Solidariedade interesseira não é necessária, sofrimento proclamado ao vento nem sempre é sofrimento, às vezes a densidade da dor fica a mercê do silencio, sem ato, mas existindo de fato... Enquanto a mídia busca dinheiro... Enquanto o ser humano especula o sofrimento alheio...

quinta-feira, 24 de janeiro de 2013

Do tempo e da poesia...


Tenho descoberto nos últimos tempos que o tempo passa, que eu tenho passado e que os pássaros têm passeado pelos ares, mas acabam descendo e na minha chegada posso apreciar a vida calma: estão a saltitar pelo gramado, bebericam a água que já não está gelada...

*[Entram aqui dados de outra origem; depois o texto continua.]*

One subsystem of AGORA2 Salmonella enterica subsp enterica serovar Agona str 58 E 08, a genome-scale metabolic model of Salmonella enterica subsp enterica serovar Agona str 58 E 08, version 2.01: 35 reactions and 39 genes.

1. acyl-CoA dehydrogenase (Isobutiryl-CoA), EC 1.3.8.1
   2 isobutyryl-CoA(4-) + O2 → 2 2-Methylprop-2-enoyl-CoA + 2 H2O  (cytosol)
   Genes: SA58_RS26500

2. (2S)-alpha-Leucine 2,3-aminomutase
   L-leucine ⇌ (3R)-beta-Leucine  (cytosol)
   Genes: SA58_RS09625

3. dihydroxy-acid dehydratase (2,3-dihydroxy-3-methylbutanoate), EC 4.2.1.9
   (R)-2,3-Dihydroxy-3-methylbutanoate → 3-methyl-2-oxobutanoate + H2O  (cytosol)
   Genes: 1265677.3.4268.peg

4. 3-methyl-2-oxobutanoate synthase, EC 2.3.3.13, 4.1.3.12
   3-Carboxy-3-hydroxy-4-methylpentanoate + CoA + H+ ⇌ 3-methyl-2-oxobutanoate + Acetyl-CoA + H2O  (cytosol)
   Genes: 1265677.3.4092.peg

5. Valine Transaminase, EC 2.6.1.42, 2.6.1.6
   2-Oxoglutarate + L-valine ⇌ 3-methyl-2-oxobutanoate + L-glutamate  (cytosol)
   Genes: 1265677.3.4269_18.peg

6. Valine-pyruvate aminotransferase, reversible, EC 2.6.1.66
   Pyruvate + L-valine ⇌ 3-methyl-2-oxobutanoate + L-alanine  (cytosol)
   Genes: 1265677.3.1676.peg

7. Isoleucine Transaminase, EC 2.6.1.42
   2-Oxoglutarate + L-isoleucine ⇌ 3-methyl-2-oxopentanoate + L-glutamate  (cytosol)
   Genes: 1265677.3.4269_18.peg

8. 2-oxoisovalerate dehydrogenase (acylating; 3-methyl-2-oxopentanoate), EC 1.2.1.25
   3-methyl-2-oxopentanoate + CoA + NAD+ → 2-methylbutanoyl-CoA(4-) + CO2 + NADH  (cytosol)

9. (S)-2-methylbutanoyl-CoA:oxygen 2,3-oxidoreductase, EC 1.3.8.1
   2 2-methylbutanoyl-CoA(4-) + O2 → 2 2-methylcrotonoyl-CoA(4-) + 2 H2O  (cytosol)
   Genes: SA58_RS26500

10. Leucine Transaminase, EC 2.6.1.42, 2.6.1.6, 2.6.1.67
   2-Oxoglutarate + L-leucine ⇌ 4-methyl-2-oxopentanoate + L-glutamate  (cytosol)
   Genes: 1265677.3.4269_18.peg

11. 2-oxoisovalerate dehydrogenase (acylating; 4-methyl-2-oxopentaoate), EC 1.2.1.25
   4-methyl-2-oxopentanoate + CoA + NAD+ ⇌ CO2 + Isovaleryl-CoA + NADH  (cytosol)

12. 3 hydroxyisobutyrate dehydrogenase, EC 1.1.1.31
   3-hydroxy-2-methylpropanoate + NAD+ → 2-methyl-3-oxopropanoate + H+ + NADH  (cytosol)
   Genes: SA58_RS09415 or SA58_RS25690

13. methylmalonate-semialdehyde dehydrogenase, EC 1.2.1.27
   2-methyl-3-oxopropanoate + CoA + NAD+ → CO2 + NADH + Propanoyl-CoA  (cytosol)
   Genes: SA58_RS12725

14. (2R,3S)-3-methylmalate:NAD+ oxidoreductase
   D-erythro-3-Methylmalate + NAD+ → 2-Oxobutanoate + CO2 + NADH  (cytosol)
   Genes: 1265677.3.4093.peg

15. (S)-2-Aceto-2-hydroxybutanoate pyruvate-lyase (carboxylating), EC 2.2.1.6
   2-Oxobutanoate + Hydroxy ethyl Thiamin diphosphate ⇌ (S)-2-Aceto-2-hydroxybutanoate + Thiamine diphosphate  (cytosol)
   Genes: 1265677.3.1533_6.peg or 1265677.3.1534_7.peg or 1265677.3.4089_7.peg or 1265677.3.4090_6.peg or 1265677.3.4270_7.peg or 1265677.3.4271_6.peg

16. (S)-2-Aceto-2-hydroxybutanoate isomerase, EC 1.1.1.86, 5.4.99.3
   (S)-2-Aceto-2-hydroxybutanoate ⇌ (R)-3-Hydroxy-3-methyl-2-oxopentanoate  (cytosol)
   Genes: (WP_000024941.1 or SA58_RS26025) or (SA58_RS26025 or WP_000024941.1)

17. (R)-2,3-Dihydroxy-3-methylpentanoate:NADP+ oxidoreductase, EC 1.1.1.86
   (R)-2,3-Dihydroxy-3-methylpentanoate + NADP+ ⇌ (R)-3-Hydroxy-3-methyl-2-oxopentanoate + H+ + NADPH  (cytosol)
   Genes: (WP_000024941.1 or SA58_RS26025) or (SA58_RS26025 or WP_000024941.1)

18. ketol-acid reductoisomerase (2-Acetolactate), EC 1.1.1.86
   (S)-2-Aceto-2-hydroxybutanoate + H+ + NADPH ⇌ (R)-2,3-Dihydroxy-3-methylpentanoate + NADP+  (cytosol)
   Genes: 1265677.3.4263.peg

19. Dihydroxy-acid dehydratase (2,3-dihydroxy-3-methylpentanoate), EC 4.2.1.9
   (R)-2,3-Dihydroxy-3-methylpentanoate → 3-methyl-2-oxopentanoate + H2O  (cytosol)
   Genes: 1265677.3.4268.peg

20. pyruvatethiamin diphosphate acetaldehydetransferase, EC 2.2.1.6
   H+ + Pyruvate + Thiamine diphosphate → CO2 + Hydroxy ethyl Thiamin diphosphate  (cytosol)
   Genes: SA58_RS09500 or ((WP_001563086.1 or SA58_RS26060 or SA58_RS25250 or SA58_RS13760) and (SA58_RS25255 or SA58_RS26065 or SA58_RS13755)) or SA58_RS25065 or WP_000168438.1 or SA58_RS09500

21. 2-Acetolactate pyruvate-lyase (carboxylating), EC 2.2.1.6
   (S)-2-Acetolactate + Thiamine diphosphate ⇌ Hydroxy ethyl Thiamin diphosphate + Pyruvate  (cytosol)
   Genes: 1265677.3.1533_6.peg or 1265677.3.1534_7.peg or 1265677.3.4089_7.peg or 1265677.3.4090_6.peg or 1265677.3.4270_7.peg or 1265677.3.4271_6.peg

22. acetolactate synthase, EC 2.2.1.6
   H+ + 2 Pyruvate → (S)-2-Acetolactate + CO2  (cytosol)
   Genes: WP_000168438.1

23. (S)-2-Acetolactate isomerase, EC 5.4.99.3, 1.1.1.86
   (S)-2-Acetolactate ⇌ 2-Oxo-3-hydroxyisovalerate  (cytosol)
   Genes: 1265677.3.4263.peg

24. ketol-acid reductoisomerase (2,3-dihydroxy-3-methylbutanoate), EC 1.1.1.86
   (R)-2,3-Dihydroxy-3-methylbutanoate + NADP+ ⇌ 2-Oxo-3-hydroxyisovalerate + H+ + NADPH  (cytosol)
   Genes: 1265677.3.4263.peg

25. ketol-acid reductoisomerase (2,3-dihydroxy-3-methylbutanoate), EC 1.1.1.86
   (R)-2,3-Dihydroxy-3-methylbutanoate + NADP+ ⇌ (S)-2-Acetolactate + H+ + NADPH  (cytosol)
   Genes: 1265677.3.4263.peg

26. Lipoamide synthase, EC 1.2.4.1
   S-Acetyldihydrolipoamide + Thiamine diphosphate → Hydroxy ethyl Thiamin diphosphate + lipoamide  (cytosol)
   Genes: SA58_RS25065

27. 3-isopropylmalate dehydrogenase (EC 1.1.1.85)
   3-Carboxy-2-hydroxy-4-methylpentanoate + NAD+ ⇌ 3-Carboxy-4-methyl-2-oxopentanoate + H+ + NADH  (cytosol)
   Genes: 1265677.3.4093.peg

28. 2-Oxo-4-methyl-3-carboxypentanoate decarboxylation, EC 1.1.1.85
   3-Carboxy-4-methyl-2-oxopentanoate + H+ → 4-methyl-2-oxopentanoate + CO2  (cytosol)

29. 3-isopropylmalate dehydratase, EC 4.2.1.33
   3-Carboxy-2-hydroxy-4-methylpentanoate ⇌ 2-Isopropylmaleate + H2O  (cytosol)
   Genes: 1265677.3.4094_15.peg or 1265677.3.4095_16.peg or 1265677.3.719_15.peg or 1265677.3.720_16.peg

30. 2-isopropylmalate hydratase, EC 4.2.1.33
   2-Isopropylmaleate + H2O ⇌ 3-Carboxy-3-hydroxy-4-methylpentanoate  (cytosol)
   Genes: 1265677.3.4094_15.peg or 1265677.3.4095_16.peg or 1265677.3.719_15.peg or 1265677.3.720_16.peg

31. 2-Methylacetyl-CoA thiolase, EC 2.3.1.16
   2-methylacetoacetyl-CoA(4-) + CoA → Acetyl-CoA + Propanoyl-CoA  (cytosol)
   Genes: SA58_RS25695 or WP_001248128.1 or WP_000438781.1 or SA58_RS09420

32. (2R,3S)-2-methylmalyl-CoA hydro-lyase (2-methylfumaryl-CoA-forming)
   L-erythro-3-Methylmalyl-CoA ⇌ H2O + H+ + Mesaconyl-CoA  (cytosol)
   Genes: SA58_RS09415 or SA58_RS25690

33. methylmalonate-semialdehyde dehydrogenase (propanol), EC 1.2.1.27
   CoA + NAD+ + Propanal → H+ + NADH + Propanoyl-CoA  (cytosol)
   Genes: SA58_RS23240

34. methylmalonate-semialdehyde dehydrogenase (malonic semialdehyde), EC 1.2.1.27
   CoA + 3-oxopropanoate + NAD+ → Acetyl-CoA + CO2 + NADH  (cytosol)
   Genes: SA58_RS12725

35. L-Valine carboxy-lyase
   H+ + L-valine ⇌ CO2 + Isobutylamine  (cytosol)
   Genes: WP_000992186.1

Subsystem: Valine, leucine, and isoleucine metabolism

Estamos todos a morrer, nascer é pouco, dançamos no compasso do tempo, do meu, do seu, do outro, tão singular e único para cada um, assim...

E eu, nessas vagas filosofias, doo fragmentos do meu tempo explicando à testemunha fiel, ao interrogar-me se acredito na Bíblia e se tive medo do fim do mundo, que não tive medo que o mundo de esvaísse num pedaço do tempo. Eu não tive medo, pois sabia que o fim do meu mundo, no seu tempo chegará, quando assim tiver de ser e que será pontual, sem atraso ou demora... Já não tenho medo, terei do mundo o tempo que será somente meu ter, depois, eu saberei dizer adeus...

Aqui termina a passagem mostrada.